New guidance brings consistency to accounting for hybrid financial instruments and embedded derivatives; entities to reassess all outstanding hybrid equity instruments upon adoption.
In November 2014, the FASB issued ASU 2014-16 Derivatives and Hedging – Determining Whether the Host Contract in a Hybrid Financial Instrument Issued in the Form of a Share Is More Akin to Debt or to Equity. The new guidance addresses the significant diversity in practice in the assessment of preferred stock and other hybrid equity instruments. The widely used “chameleon approach” has been eliminated and entities must reassess all outstanding hybrid equity instruments upon adoption.
HYBRID INSTRUMENTS AND THE NATURE OF THE HOST
Preferred stock often contains conversion options, redemption features or other terms that provide special rights and privileges to the issuer or investor. Any such terms that affect the amount or timing of cash flows or the value exchanged is an embedded derivative that may require bifurcation and separate accounting from the preferred shares. The preferred share is the host contract and, when combined with one or more embedded derivatives, becomes a hybrid instrument.
Issuers and investors must analyze preferred stock and other hybrid instruments to determine if the embedded features require bifurcation and separate accounting as a derivative under ASC 815. A critical step in this process is assessing whether the economic characteristics and risks of the embedded features are “clearly and closely related” to the economic characteristics and risks of the host contract. Importantly, embedded features with economic characteristics and risks that are clearly and closely related to the host contract do not require bifurcation and separate accounting.
There are two types of host contracts for preferred stock: debt and equity. Regardless of the legal form of the preferred stock, the nature of the shares may be considered to be more debt-like or equity-like for accounting purposes, based on the specific terms and features.
Debt-like Features: Cumulative fixed-rate dividends, fixed-rate redemption option, covenants similar to debt agreements.
Equity-like Features: Participating dividends, voting rights.

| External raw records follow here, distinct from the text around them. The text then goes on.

MapMan bin: Carbohydrate metabolism > nucleotide sugar biosynthesis > GDP-D-mannose biosynthesis > GDP-D-mannose pyrophosphorylase activator (KONJAC)
Species: Populus trichocarpa
Database: MapMan bin assignment (PLAZA 5.0)
Identifier: 3.13.1.2
Parent terms: is a Carbohydrate metabolism > nucleotide sugar biosynthesis > GDP-D-mannose biosynthesis

Genes assigned to this bin (2):
- LOC7474871 (uncharacterized LOC7474871)
- LOC7483469 (uncharacterized LOC7483469)
Cellular respiration > oxidative phosphorylation > NADH dehydrogenase complex > non-core modules > carbonic anhydrase component (gamma-CA)
Cardamine hirsuta, MapMan bin assignment (PLAZA 5.0)

Identifier: 2.4.1.4.10
Parent terms: is a Cellular respiration > oxidative phosphorylation > NADH dehydrogenase complex > non-core modules

Genes assigned to this bin (3):
- CARHR020130
- CARHR036810
- CARHR281240
Nucleotide Salvage Pathway in Carnimonas nigrificans ATCC BAA 78
Subsystem of EMBL GEMs Carnimonas nigrificans ATCC BAA 78, a genome-scale metabolic model of Carnimonas nigrificans ATCC BAA 78. It holds 71 reactions and 40 genes.
The model file names no subsystems; reactions are grouped by the subsystem or pathway that their identifiers have in BiGG, VMH, KEGG or MetaCyc.

reaction | equation | compartment | EC | gene rule | PMID
Adenosine deaminase | Adenosine + H+ + H2O -> Inosine + Ammonium | cytosol | 3.5.4.4 | WP_025733149.1 | -
Inosine hydrolase | H2O + Inosine -> Hypoxanthine + D-Ribose | cytosol | 3.2.2.8 | WP_025733755.1 | -
Hypoxanthine phosphoribosyltransferase (Hypoxanthine) | Hypoxanthine + 5-Phospho-alpha-D-ribose 1-diphosphate -> IMP + Diphosphate | cytosol | 2.4.2.8 | WP_025732928.1 or WP_025733885.1 | -
Purine-nucleoside phosphorylase (Deoxyinosine) | Deoxyinosine + Phosphate <-> 2-Deoxy-D-ribose 1-phosphate + Hypoxanthine | cytosol | 2.4.2.4 | - | -
Adenylate kinase | AMP + ATP <-> 2 ADP | cytosol | 2.7.4.3 | WP_025732608.1 | -
Adentylate kinase (GTP) | AMP + GTP <-> ADP + GDP | cytosol | 2.7.4.4 | WP_025732608.1 | -
Adenylate cyclase | ATP -> CAMP + Diphosphate | cytosol | 4.6.1.1 | - | -
3',5'-cyclic-nucleotide phosphodiesterase | CAMP + H2O -> AMP + H+ | cytosol | 3.1.4.53 | WP_084055373.1 | -
Adenosine kinase | Adenosine + ATP -> ADP + AMP + H+ | cytosol | 2.7.1.74 | WP_025732608.1 | -
Adenine phosphoribosyltransferase | Adenine + 5-Phospho-alpha-D-ribose 1-diphosphate -> AMP + Diphosphate | cytosol | 2.4.2.8 | WP_025733884.1 | -
Ap4A synthetase | 2 ATP + H+ -> P1,P4-Bis(5'-adenosyl) tetraphosphate + Diphosphate | cytosol | 2.7.7 | WP_025733518.1 | -
Ap4A hydrolase | P1,P4-Bis(5'-adenosyl) tetraphosphate + H2O -> 2 ADP + 2 H+ | cytosol | 3.6.1.41 | WP_025732790.1 | -
ATP amine hydrolysis (spontaneous) | ATP + H+ + H2O -> ITP + Ammonium | cytosol | 3.5.4.18 | spontaneous | -
Adentylate kinase (ITP) | AMP + ITP <-> ADP + IDP | cytosol | - | WP_025732608.1 | -
Nucleoside-triphosphatase (ITP) | H2O + ITP -> H+ + IDP + Phosphate | cytosol | 3.6.1.5 | WP_025732101.1 | -
Nucleoside triphosphate pyrophosphorylase (itp) | H2O + ITP -> H+ + IMP + Diphosphate | cytosol | 3.6.1.8 | WP_025733241.1 | -
Cytosine deaminase | Cytosine + H+ + H2O -> Ammonium + Uracil | cytosol | 3.5.4.1 | WP_025732582.1 or WP_034579306.1 | -
Uracil phosphoribosyltransferase | 5-Phospho-alpha-D-ribose 1-diphosphate + Uracil -> Diphosphate + UMP | cytosol | 2.4.2.9 | WP_025733887.1 | -
5'-nucleotidase (UMP) | H2O + UMP -> Phosphate + Uridine | cytosol | 3.1.3.5 | WP_025733605.1 | -
UMP kinase | ATP + UMP <-> ADP + UDP | cytosol | 2.7.4.4 | WP_025731949.1 or WP_025732395.1 | -
Cytidine deaminase | Cytidine + H+ + H2O -> Ammonium + Uridine | cytosol | 3.5.4.5 | WP_025733909.1 | -
Cytidylate kinase (CMP) | ATP + CMP <-> ADP + CDP | cytosol | 2.7.4.25 | WP_025731949.1 | -
Nucleoside-diphosphate kinase (ATP:CDP) | ATP + CDP <-> ADP + CTP | cytosol | 2.7.4.6 | WP_025732274.1 or WP_025732608.1 | -
Nucleoside-triphosphatase (CTP) | CTP + H2O -> CDP + H+ + Phosphate | cytosol | 3.6.1.5 | WP_025732101.1 | -
Ribonucleoside-diphosphate reductase (CDP) | CDP + Reduced thioredoxin -> DCDP + H2O + Oxidized thioredoxin | cytosol | 1.17.4.1 | WP_025732746.1 or (WP_025732553.1 and WP_025732554.1) or (WP_025733961.1 and WP_025733962.1) or (WP_025732379.1 and WP_025732553.1 and WP_025732554.1) or (WP_025732553.1 and WP_025732554.1 and WP_025732746.1) | -
Cytidylate kinase (dCMP) | ATP + DCMP <-> ADP + DCDP | cytosol | 2.7.4.25 | WP_025731949.1 | -
Nucleoside-diphosphate kinase (ATP:dCDP) | ATP + DCDP <-> ADP + DCTP | cytosol | 2.7.4.6 | WP_025732274.1 or WP_025732608.1 | -
DCTP deaminase | DCTP + H+ + H2O -> DUTP + Ammonium | cytosol | 3.5.4.13 | WP_025731914.1 | -
DUTP diphosphatase | DUTP + H2O -> DUMP + H+ + Diphosphate | cytosol | 3.6.1.23 | WP_025733532.1 | -
5'-nucleotidase (dUMP) | DUMP + H2O -> Deoxyuridine + Phosphate | cytosol | 3.1.3.89 | WP_025733605.1 | -
Deoxyuridine kinase (ATP:Deoxyuridine) | ATP + Deoxyuridine -> ADP + DUMP + H+ | cytosol | 2.7.1.21 | - | -
Thymidylate synthase | DUMP + 5,10-Methylenetetrahydrofolate -> 7,8-Dihydrofolate + DTMP | cytosol | 2.1.1.45 | WP_025732563.1 | -
DTMP kinase | ATP + DTMP <-> ADP + DTDP | cytosol | 2.7.4.9 | WP_025732956.1 | -
Nucleoside-diphosphate kinase (ATP:dTDP) | ATP + DTDP <-> ADP + DTTP | cytosol | 2.7.4.6 | WP_025732274.1 or WP_025732608.1 | -
Nucleoside triphosphate pyrophosphorylase (dttp) | DTTP + H2O -> DTMP + H+ + Diphosphate | cytosol | 3.6.1.19 | WP_025732979.1 | -
5'-nucleotidase (dTMP) | DTMP + H2O -> Phosphate + Thymidine | cytosol | 3.1.3.89 | WP_025733605.1 | -
Thymidine kinase (ATP:thymidine) | ATP + Thymidine -> ADP + DTMP + H+ | cytosol | 2.7.1.21 | - | -
Nucleoside-diphosphate kinase (ATP:dUDP) | ATP + DUDP <-> ADP + DUTP | cytosol | 2.7.4.6 | WP_025732274.1 or WP_025732608.1 | -
Nucleoside triphosphate pyrophosphorylase (dctp) | DCTP + H2O -> DCMP + H+ + Diphosphate | cytosol | 3.6.1.65 | WP_025732979.1 or WP_025733343.1 | -
Nucleoside triphosphate pyrophosphorylase (ctp) | CTP + H2O -> CMP + H+ + Diphosphate | cytosol | 3.6.1.8 | WP_025732979.1 or WP_025733343.1 | -
Ribonucleoside triphosphate reductase  CTP | CTP + Reduced thioredoxin -> DCTP + H2O + Oxidized thioredoxin | cytosol | 1.17.4.2 | WP_025733959.1 | -
Deoxyadenosine deaminase | Deoxyadenosine + H+ + H2O -> Deoxyinosine + Ammonium | cytosol | 3.5.4.4 | WP_025733149.1 | -
Deoxycytidine deaminase | Deoxycytidine + H+ + H2O -> Deoxyuridine + Ammonium | cytosol | 3.5.4.5 | WP_025733909.1 | -
GTP amine hydrolysis (spontaneous) | GTP + H+ + H2O -> Ammonium + XTP | cytosol | - | spontaneous | -
Nucleoside triphosphate pyrophosphorylase (xtp) | H2O + XTP -> H+ + Diphosphate + Xanthosine 5'-phosphate | cytosol | 3.6.1.66 | WP_025733241.1 | -
Guanine deaminase | Guanine + H+ + H2O -> Ammonium + Xanthine | cytosol | 3.5.4.3 | WP_025733231.1 or WP_025733643.1 | -
Xanthine dehydrogenase | H2O + NAD+ + Xanthine -> H+ + NADH + Urate | cytosol | 1.17.1.4 | WP_025733638.1 | -
Xanthine phosphoribosyltransferase | 5-Phospho-alpha-D-ribose 1-diphosphate + Xanthine -> Diphosphate + Xanthosine 5'-phosphate | cytosol | 2.4.2.8 | WP_025733885.1 | -
Guanine phosphoribosyltransferase | Guanine + 5-Phospho-alpha-D-ribose 1-diphosphate -> GMP + Diphosphate | cytosol | 2.4.2.8 | WP_025732928.1 or WP_025733885.1 | -
Guanylate kinase (GMP:ATP) | ATP + GMP <-> ADP + GDP | cytosol | 2.7.4.8 | WP_025733341.1 | -
Nucleoside-diphosphate kinase (ATP:GDP) | ATP + GDP <-> ADP + GTP | cytosol | 2.7.4.6 | WP_025732274.1 or WP_025732608.1 | -
Nucleoside-diphosphate kinase (ATP:UDP) | ATP + UDP <-> ADP + UTP | cytosol | 2.7.4.6 | WP_025732274.1 or WP_025732608.1 | -
Nucleoside triphosphate pyrophosphorylase (utp) | H2O + UTP -> H+ + Diphosphate + UMP | cytosol | 3.6.1.8 | WP_025732979.1 | -
Ribonucleoside triphosphate reductase  UTP | Reduced thioredoxin + UTP -> DUTP + H2O + Oxidized thioredoxin | cytosol | 1.17.4.2 | WP_025733959.1 | -
Nicotinate-nucleotide adenylyltransferase | ATP + H+ + Nicotinate D-ribonucleotide <-> Deamino-NAD+ + Diphosphate | cytosol | 2.7.7.18 | WP_051464832.1 | -
Nucleoside-triphosphatase (GTP) | GTP + H2O -> GDP + H+ + Phosphate | cytosol | 3.6.5.6 | WP_025732101.1 | -
Nucleoside triphosphate pyrophosphorylase (gtp) | GTP + H2O -> GMP + H+ + Diphosphate | cytosol | 3.6.1.8 | WP_025731964.1 or WP_025732979.1 | -
Nucleoside triphosphate pyrophosphorylase (atp) | ATP + H2O -> AMP + H+ + Diphosphate | cytosol | 3.6.1.8 | WP_025732979.1 | -
Ribonucleoside-diphosphate reductase (ADP) | ADP + Reduced thioredoxin -> DADP + H2O + Oxidized thioredoxin | cytosol | 1.17.4.1 | WP_025732746.1 or (WP_025732553.1 and WP_025732554.1) or (WP_025733961.1 and WP_025733962.1) or (WP_025732379.1 and WP_025732553.1 and WP_025732554.1) or (WP_025732553.1 and WP_025732554.1 and WP_025732746.1) | -
Deoxyadenylate kinase | ATP + DAMP <-> ADP + DADP | cytosol | 2.7.4.3 | WP_025732608.1 or WP_051464806.1 | -
Nucleoside-diphosphate kinase (ATP:dADP) | ATP + DADP <-> ADP + DATP | cytosol | 2.7.4.6 | WP_025732274.1 or WP_025732608.1 | -
Nucleoside triphosphate pyrophosphorylase (datp) | DATP + H2O -> DAMP + H+ + Diphosphate | cytosol | 3.6.1.19 | WP_025732979.1 | -
Ribonucleoside-diphosphate reductase (GDP) | GDP + Reduced thioredoxin -> DGDP + H2O + Oxidized thioredoxin | cytosol | 1.17.4.1 | WP_025732746.1 or (WP_025732553.1 and WP_025732554.1) or (WP_025733961.1 and WP_025733962.1) or (WP_025732379.1 and WP_025732553.1 and WP_025732554.1) or (WP_025732553.1 and WP_025732554.1 and WP_025732746.1) | -
Deoxyguanylate kinase (dGMP:ATP) | ATP + DGMP <-> ADP + DGDP | cytosol | 2.7.4.8 | WP_025733341.1 | -
Nucleoside-diphosphate kinase (ATP:dGDP) | ATP + DGDP <-> ADP + DGTP | cytosol | 2.7.4.6 | WP_025732274.1 or WP_025732608.1 | -
Nucleoside triphosphate pyrophosphorylase (dgtp) | DGTP + H2O -> DGMP + H+ + Diphosphate | cytosol | 3.6.1.19 | WP_025731964.1 or WP_025732979.1 | -
Nucleoside triphosphate tripolyhydrolase | DGTP + H2O -> Deoxyguanosine + Inorganic triphosphate | cytosol | 3.1.5.1 | WP_025733991.1 | -
Ribonucleoside-diphosphate reductase (UDP) | Reduced thioredoxin + UDP -> DUDP + H2O + Oxidized thioredoxin | cytosol | 1.17.4.1 | WP_025732746.1 or (WP_025732553.1 and WP_025732554.1) or (WP_025733961.1 and WP_025733962.1) or (WP_025732379.1 and WP_025732553.1 and WP_025732554.1) or (WP_025732553.1 and WP_025732554.1 and WP_025732746.1) | -
Ribonucleoside triphosphate reductase  ATP | ATP + Reduced thioredoxin -> DATP + H2O + Oxidized thioredoxin | cytosol | 1.17.4.2 | WP_025733959.1 | -
Ribonucleoside triphosphate reductase  GTP | GTP + Reduced thioredoxin -> DGTP + H2O + Oxidized thioredoxin | cytosol | 1.17.4.2 | WP_025733959.1 | -
Xanthosine hydrolase | H2O + Xanthosine -> D-Ribose + Xanthine | cytosol | 3.2.2.1 | WP_025733755.1 | -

An embedded feature that is clearly and closely related to the host instrument does not require bifurcation. A simple example is a conversion feature which allows the investor to convert the preferred stock to common stock. This feature is equity-like as it gives the investor exposure to the underlying changes in the equity of the company. This option would not be bifurcated from equity-like preferred stock, but may be bifurcated from debt-like preferred stock.
ELIMINATION OF THE CHAMELEON APPROACH
Two approaches have evolved in practice to determine the nature of the host:
1. The chameleon approach
2. The whole-instrument approach
To understand the two approaches, consider preferred stock with a conversion option and a redemption or put option. Under the chameleon approach, all terms and features of the hybrid instrument are considered except the feature that is being evaluated. So when the conversion option is evaluated, the host contract would be preferred stock with a redemption option; conversely, when the put option is evaluated, the host contract would be preferred stock with a conversion option. This may result in a host contract that is debt-like for purposes of evaluating the conversion option and equity like for purposes of evaluating the put option. The nature of the host may change like a chameleon.
Also true to its name, under the whole-instrument approach all terms and features of the hybrid instrument are considered including the feature that is being evaluated. In the previous example, the conversion option and put option would both be considered when analyzing the conversion option and put option, along with the various dividend, voting and other rights and privileges. The nature of the host is evaluated once and is consistent for the analysis of each embedded feature.
With ASU 2014-16, the FASB has eliminated the chameleon approach and mandated the use of the whole-instrument approach. Further, the FASB provided clarifying guidance to aid in the qualitative analysis under the whole-instrument approach, including the relative importance of certain features, such as a fixed-price redemption feature and conversion option.
WHAT TO DO NOW?
The guidance will be effective for public entities for fiscal years beginning after December 15, 2015 (and interim periods within those years). The guidance will be effective for non-public entities for fiscal years beginning after December 15, 2015 and interim periods within fiscal years beginning after December 15, 2016. Upon adoption, entities will be required to reassess all outstanding hybrid equity instruments using the new rules and guidelines. Features that were not previously bifurcated may now require bifurcation and vice versa.
For new issuances of equity instruments prior to adoption, investors and issuers of such instruments will want to ensure consistency with the new rules. Although the new guidance will go a long way towards consistency in practice, the analysis will remain highly subjective. A thorough understanding of the economics of the transaction, the potential outcomes of the instrument and a thoughtful weighting of the various terms of the instrument will be required.